Intanto nuovi amori si attorcigliano inevitabilmente intorno al fusto inestirpabile della loro relazione. Max Frisch, lo scrittore col quale lei va a vivere a Zurigo e la dolce Gisele, che darà a Paul un figlio, Eric. Le lettere di Gisele a Ingeborg, pubblicate in calce al libro, rivelano una personalità forte, per niente somigliante alla donna di ombra e silenzio che avevamo immaginato. Mentre Max Frisch, a giudicare da quello che scrive a Paul, sembra interessato soprattutto ad accreditarsi come intellettuale, di fronte al collega stimato. Ma lo fa in un modo che a Celan non piacerà, mostrando troppa indulgenza per la celebre recensione di Gunter Blocker a Grata di parole, sulla quale era stato chiamato a esprimersi.

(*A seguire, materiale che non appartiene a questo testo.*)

57. dGTP:pyruvate 2-O-phosphotransferase, EC 2.7.1.40
   H+ + Phosphoenolpyruvate + dGDP → Pyruvate + dGTP  (cytosol)
   Genes: ABXX02000003_1_73

58. NTP:pyruvate O2-phosphotransferase, EC 2.7.1.40
   H+ + Phosphoenolpyruvate + NDP → Pyruvate + NTP  (cytosol)
   Genes: ABXX02000003_1_73

59. ATP:D-fructose 6-phosphotransferase, EC 2.7.1.1, 2.7.1.2
   ATP + D-Fructose → H+ + ADP + D-fructose-6-phosphate  (cytosol)
   Genes: ABXX02000003_1_392

60. ATP:D-mannose 6-phosphotransferase, EC 2.7.1.1, 2.7.1.2
   ATP + D-Mannose → H+ + ADP + D-mannose-6-phosphate  (cytosol)
   Genes: ABXX02000003_1_392

61. ATP:propanoate phosphotransferase, EC 2.7.2.15, 2.7.2.1
   ATP + Propionate ⇌ ADP + Propionyl phosphate  (cytosol)
   Genes: ABXX02000001_1_43 or ABXX02000003_1_101

62. 2-Phospho-D-glycerate 2,3-phosphomutase, EC 5.4.2.11
   2-Phospho-D-glycerate ⇌ 3-Phosphoglycerate  (cytosol)
   Genes: ABXX02000001_1_218

63. ATP:beta-D-glucose 6-phosphotransferase, EC 2.7.1.1, 2.7.1.2
   beta-D-Glucose + ATP → H+ + ADP + beta-D-Glucose 6-phosphate  (cytosol)
   Genes: ABXX02000003_1_392

64. ATP:D-glucosamine 6-phosphotransferase, EC 2.7.1.1, 2.7.1.2
   ATP + GLUM → H+ + ADP + D-Glucosamine phosphate  (cytosol)
   Genes: ABXX02000003_1_392

65. ATP:D-hexose 6-phosphotransferase, EC 2.7.1.1, 2.7.1.2
   ATP + D-Hexose → ADP + D-Hexose 6-phosphate  (cytosol)
   Genes: ABXX02000003_1_392

66. ATP:D-hexose 6-phosphotransferase, EC 2.7.1.1, 2.7.1.2
   ATP + Sorbitol → H+ + ADP + Sorbitol 6-phosphate  (cytosol)
   Genes: ABXX02000003_1_392

67. 3-Mercaptolactate:NAD+ oxidoreductase, EC 1.1.1.27
   NAD + 3-Mercaptolactate ⇌ H+ + NADH + Mercaptopyruvate  (cytosol)
   Genes: ABXX02000002_1_123 or ABXX02000004_1_35

68. 3-Phospho-D-erythronate hydro-lyase, EC 4.2.1.11
   3-Phospho-D-erythronate ⇌ H2O + Phosphoenol-4-deoxy-3-tetrulosonate  (cytosol)
   Genes: ABXX02000003_1_39

69. ATP:D-fructose 6-phosphotransferase, EC 2.7.1.1, 2.7.1.2
   ATP + D-Fructose → H+ + ADP + 6-O-phosphonato-beta-D-fructofuranose  (cytosol)
   Genes: ABXX02000003_1_392

70. ATP:D-mannose 6-phosphotransferase, EC 2.7.1.1, 2.7.1.2
   ATP + ALPHA-D-MANNOSE → H+ + ADP + D-mannose-6-phosphate  (cytosol)
   Genes: ABXX02000003_1_392

71. ATP:D-mannose 6-phosphotransferase, EC 2.7.1.1, 2.7.1.2
   ATP + beta-D-Mannose → H+ + ADP + D-mannose-6-phosphate  (cytosol)
   Genes: ABXX02000003_1_392

72. ATP:alpha-D-glucose 6-phosphotransferase, EC 2.7.1.1, 2.7.1.2
   ATP + ALPHA-D-GLUCOSE → H+ + ADP + 6-O-phosphonato-alpha-D-glucopyranose  (cytosol)
   Genes: ABXX02000003_1_392

73. ATP:D-glucosamine 6-phosphotransferase, EC 2.7.1.1, 2.7.1.2
   ATP + beta-D-Glucosamine → H+ + ADP + D-Glucosamine phosphate  (cytosol)
   Genes: ABXX02000003_1_392

74. ATP:D-fructose 6-phosphotransferase, EC 2.7.1.1, 2.7.1.2
   ATP + FRUCTOSE → H+ + ADP + 6-O-phosphonato-beta-D-fructofuranose  (cytosol)
   Genes: ABXX02000003_1_392

75. Ribulose Phosphate 3 Epimerase, EC 5.1.3.1
   L-ribulose-5-phosphate ⇌ L-Xylulose 5-phosphate  (cytosol)

Subsystem: Bifidobacterium shunt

Mentre il "meticolosamente preciso" Celan, è diventato col tempo sempre meno capace di accettare l´approssimazione, forse anche la volgarità e in alcuni casi la malafede, di chi non ha attraversato il male come è toccato a lui. Ogni giudizio è per lui un´offesa alle tombe dei suoi morti, ogni leggerezza lo allontana dalla riconciliazione. Persino all´amica amatissima non riesce a perdonare la superficialità con la quale lei vorrebbe consolarlo di quello che a lui sembra l´intollerabile anti-semitismo di Blocker. il prezzo della fama, dice lei, e lui risponde addio. Decine di volte, nei più di vent´anni della loro storia, si erano congedati per sempre l´uno dall´altra. Per poi ritrovarsi con la stessa intensità. Ma stavolta è diverso. Restano i saluti, le gentilezze, gli scambi di poesie. Entrambi ormai impegnati a perdere la guerra contro i loro demoni, non riescono più a trovare lo slancio per abbracciarsi di nuovo.